WHAT YOU SHOULD DO:
Across the data below, how many lines hold "pathway"? Answer with that number and nothing else.

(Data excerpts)
AGORA2 Enterococcus faecalis ERV25: Fatty acid synthesis
Organism: Enterococcus faecalis ERV25
117 reactions and 6 genes.

reaction | equation | compartment | EC | gene rule | PMID
2-methylpropionyl-ACPmalonyl-[acyl-carrier-protein] C-acyltransferase (decarboxylating) | 2-methylpropionyl-ACP,isobutyryl-ACP + H+ + Malonyl-[acyl-carrier protein] → 4-methyl-3-oxo-pentanoyl-ACP + acyl carrier protein + CO2 | cytosol | 2.3.1.41 | HMPREF1331_RS09695 and HMPREF1331_RS08935 | -
4-methyl-3-oxo-pentanoyl-ACPNADP+ oxidoreductase | 4-methyl-3-oxo-pentanoyl-ACP + H+ + NADPH ⇌ 4-methyl-3-hydroxy-pentanoyl-ACP + NADP+ | cytosol | 1.1.1.100 | HMPREF1331_RS08955 | -
3-methylbutanoyl-ACPmalonyl-[acyl-carrier-protein] C-acyltransferase (decarboxylating) | 3-methylbutanoyl-ACP,isovaleryl-ACP + H+ + Malonyl-[acyl-carrier protein] → 5-methyl-3-oxo-hexanoyl-ACP + acyl carrier protein + CO2 | cytosol | 2.3.1.41 | HMPREF1331_RS09695 and HMPREF1331_RS08935 | -
5-methyl-3-oxo-hexanoyl-ACPNADP+ oxidoreductase | 5-methyl-3-oxo-hexanoyl-ACP + H+ + NADPH ⇌ 5-methyl-3-hydroxy-hexanoyl-ACP + NADP+ | cytosol | 1.1.1.100 | HMPREF1331_RS08955 | -
5-methyl-3-hydroxy-hexanoyl-ACP hydro-lyase | 5-methyl-3-hydroxy-hexanoyl-ACP → 5-methyl-trans-hex-2-enoyl-ACP + H2O | cytosol | 4.2.1.59 | - | -
5-methyl-trans-hex-2-enoyl-ACPNAD+ oxidoreductase (A-specific) | 5-methyl-trans-hex-2-enoyl-ACP + H+ + NADH → 5-methyl-hexanoyl-ACP + NAD+ | cytosol | 1.3.1.9 | HMPREF1331_RS09700 | -
5-methyl-hexanoyl-ACPmalonyl-[acyl-carrier-protein] C-acyltransferase (decarboxylating) | 5-methyl-hexanoyl-ACP + H+ + Malonyl-[acyl-carrier protein] → 7-methyl-3-oxo-octanoyl-ACP + acyl carrier protein + CO2 | cytosol | 2.3.1.41 | HMPREF1331_RS08935 and HMPREF1331_RS09695 | -
7-methyl-3-oxo-octanoyl-ACPNADP+ oxidoreductase | 7-methyl-3-oxo-octanoyl-ACP + H+ + NADPH ⇌ 7-methyl-3-hydroxy-octanoyl-ACP + NADP+ | cytosol | 1.1.1.100 | HMPREF1331_RS08955 | -
7-methyl-3-hydroxy-octanoyl-ACP hydro-lyase | 7-methyl-3-hydroxy-octanoyl-ACP → 7-methyl-trans-oct-2-enoyl-ACP + H2O | cytosol | 4.2.1.59 | - | -
7-methyl-trans-oct-2-enoyl-ACPNAD+ oxidoreductase (A-specific) | 7-methyl-trans-oct-2-enoyl-ACP + H+ + NADH → 7-methyl-octanoyl-ACP + NAD+ | cytosol | 1.3.1.9 | HMPREF1331_RS09700 | -
7-methyl-octanoyl-ACPmalonyl-[acyl-carrier-protein] C-acyltransferase (decarboxylating) | 7-methyl-octanoyl-ACP + H+ + Malonyl-[acyl-carrier protein] → 9-methyl-3-oxo-decanoyl-ACP + acyl carrier protein + CO2 | cytosol | 2.3.1.41 | HMPREF1331_RS09695 and HMPREF1331_RS08935 | -
9-methyl-3-oxo-decanoyl-ACPNADP+ oxidoreductase | 9-methyl-3-oxo-decanoyl-ACP + H+ + NADPH ⇌ 9-methyl-3-hydroxy-decanoyl-ACP + NADP+ | cytosol | 1.1.1.100 | HMPREF1331_RS08955 | -
9-methyl-3-hydroxy-decanoyl-ACP hydro-lyase | 9-methyl-3-hydroxy-decanoyl-ACP → 9-methyl-trans-dec-2-enoyl-ACP + H2O | cytosol | 4.2.1.59 | - | -
9-methyl-trans-dec-2-enoyl-ACPNAD+ oxidoreductase (A-specific) | 9-methyl-trans-dec-2-enoyl-ACP + H+ + NADH → 9-methyl-decanoyl-ACP + NAD+ | cytosol | 1.3.1.9 | HMPREF1331_RS09700 | -
9-methyl-decanoyl-ACPmalonyl-[acyl-carrier-protein] C-acyltransferase (decarboxylating) | 9-methyl-decanoyl-ACP + H+ + Malonyl-[acyl-carrier protein] → 11-methyl-3-oxo-dodecanoyl-ACP + acyl carrier protein + CO2 | cytosol | 2.3.1.41 | HMPREF1331_RS09695 and HMPREF1331_RS08935 | -
11-methyl-3-oxo-dodecanoyl-ACPNADP+ oxidoreductase | 11-methyl-3-oxo-dodecanoyl-ACP + H+ + NADPH ⇌ 11-methyl-3-hydroxy-dodecanoyl-ACP + NADP+ | cytosol | 1.1.1.100 | HMPREF1331_RS08955 | -
11-methyl-3-hydroxy-dodecanoyl-ACP hydro-lyase | 11-methyl-3-hydroxy-dodecanoyl-ACP → 11-methyl-trans-dodec-2-enoyl-ACP + H2O | cytosol | 4.2.1.59 | - | -
11-methyl-trans-dodec-2-enoyl-ACPNAD+ oxidoreductase (A-specific) | 11-methyl-trans-dodec-2-enoyl-ACP + H+ + NADH → 11-methyl-dodecanoyl-ACP + NAD+ | cytosol | 1.3.1.9 | HMPREF1331_RS09700 | -
11-methyl-dodecanoyl-ACPmalonyl-[acyl-carrier-protein] C-acyltransferase (decarboxylating) | 11-methyl-dodecanoyl-ACP + H+ + Malonyl-[acyl-carrier protein] → 13-methyl-3-oxo-tetra-decanoyl-ACP + acyl carrier protein + CO2 | cytosol | 2.3.1.41 | HMPREF1331_RS08935 and HMPREF1331_RS09695 | -
13-methyl-3-oxo-tetra-decanoyl-ACPNADP+ oxidoreductase | 13-methyl-3-oxo-tetra-decanoyl-ACP + H+ + NADPH ⇌ 13-methyl-3-hydroxy-tetra-decanoyl-ACP + NADP+ | cytosol | 1.1.1.100 | HMPREF1331_RS08955 | -
13-methyl-3-hydroxy-tetra-decanoyl-ACP hydro-lyase | 13-methyl-3-hydroxy-tetra-decanoyl-ACP → 13-methyl-trans-tetra-dec-2-enoyl-ACP + H2O | cytosol | 4.2.1.59 | - | -
13-methyl-trans-tetra-dec-2-enoyl-ACPNAD+ oxidoreductase (A-specific) | 13-methyl-trans-tetra-dec-2-enoyl-ACP + H+ + NADH → 13-methyl-tetra-decanoyl-ACP + NAD+ | cytosol | 1.3.1.9 | HMPREF1331_RS09700 | -
13-methyl-tetra-decanoyl-ACPmalonyl-[acyl-carrier-protein] C-acyltransferase (decarboxylating) | 13-methyl-tetra-decanoyl-ACP + H+ + Malonyl-[acyl-carrier protein] → 15-methyl-3-oxo-hexa-decanoyl-ACP + acyl carrier protein + CO2 | cytosol | 2.3.1.41 | HMPREF1331_RS08935 and HMPREF1331_RS09695 | -
15-methyl-3-oxo-hexa-decanoyl-ACPNADP+ oxidoreductase | 15-methyl-3-oxo-hexa-decanoyl-ACP + H+ + NADPH ⇌ 15-methyl-3-hydroxy-hexa-decanoyl-ACP + NADP+ | cytosol | 1.1.1.100 | HMPREF1331_RS08955 | -
15-methyl-3-hydroxy-hexa-decanoyl-ACP hydro-lyase | 15-methyl-3-hydroxy-hexa-decanoyl-ACP → 15-methyl-trans-hexa-dec-2-enoyl-ACP + H2O | cytosol | 4.2.1.59 | - | -
15-methyl-trans-hexa-dec-2-enoyl-ACPNAD+ oxidoreductase (A-specific) | 15-methyl-trans-hexa-dec-2-enoyl-ACP + H+ + NADH → 15-methyl-hexa-decanoyl-ACP + NAD+ | cytosol | 1.3.1.9 | HMPREF1331_RS09700 | -
4-methyl-3-oxo-hexanoyl-ACPmalonyl-[acyl-carrier-protein] C-acyltransferase (decarboxylating) | 2-methylbutanoyl-ACP,2-methylbutyryl-ACP + H+ + Malonyl-[acyl-carrier protein] → 4-methyl-3-oxo-hexanoyl-ACP + acyl carrier protein + CO2 | cytosol | 2.3.1.41 | HMPREF1331_RS08935 and HMPREF1331_RS09695 | -
SRR9219933.asm1 (Gibbons-Lab/2021_microbiome_course_data): Aromatic Compounds Degradation, B Ketoadipate pathway
Organism: an organism or community that the file does not name
4 reactions and 1 gene.
The model file names no subsystems; reactions are grouped by the subsystem or pathway that their identifiers have in BiGG, VMH, KEGG or MetaCyc.

reaction | equation | compartment | EC | gene rule | PMID
3-oxoadipate enol-lactone hydrolase | 5-Oxo-4,5-dihydrofuran-2-acetate + H2O -> 3-Oxoadipate + H+ | cytosol | 3.1.1.24 | - | -
3-oxoadipate CoA-transferase | 3-Oxoadipate + Succinyl-CoA -> 3-Oxoadipyl-CoA + Succinate | cytosol | 2.8.3.6 | - | -
Protocatechuate 3 4 dioxygenase | 3,4-Dihydroxybenzoate + O2 -> Cis,cis-Butadiene-1,2,4-tricarboxylate + 2 H+ | cytosol | 1.13.11.3 | - | -
3 carboxy cis cis muconate cycloisomerase | Cis,cis-Butadiene-1,2,4-tricarboxylate + H+ -> 4-Carboxymuconolactone | cytosol | 5.5.1.2 | k141_46_518 | -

WRITTEN SOLUTION:
2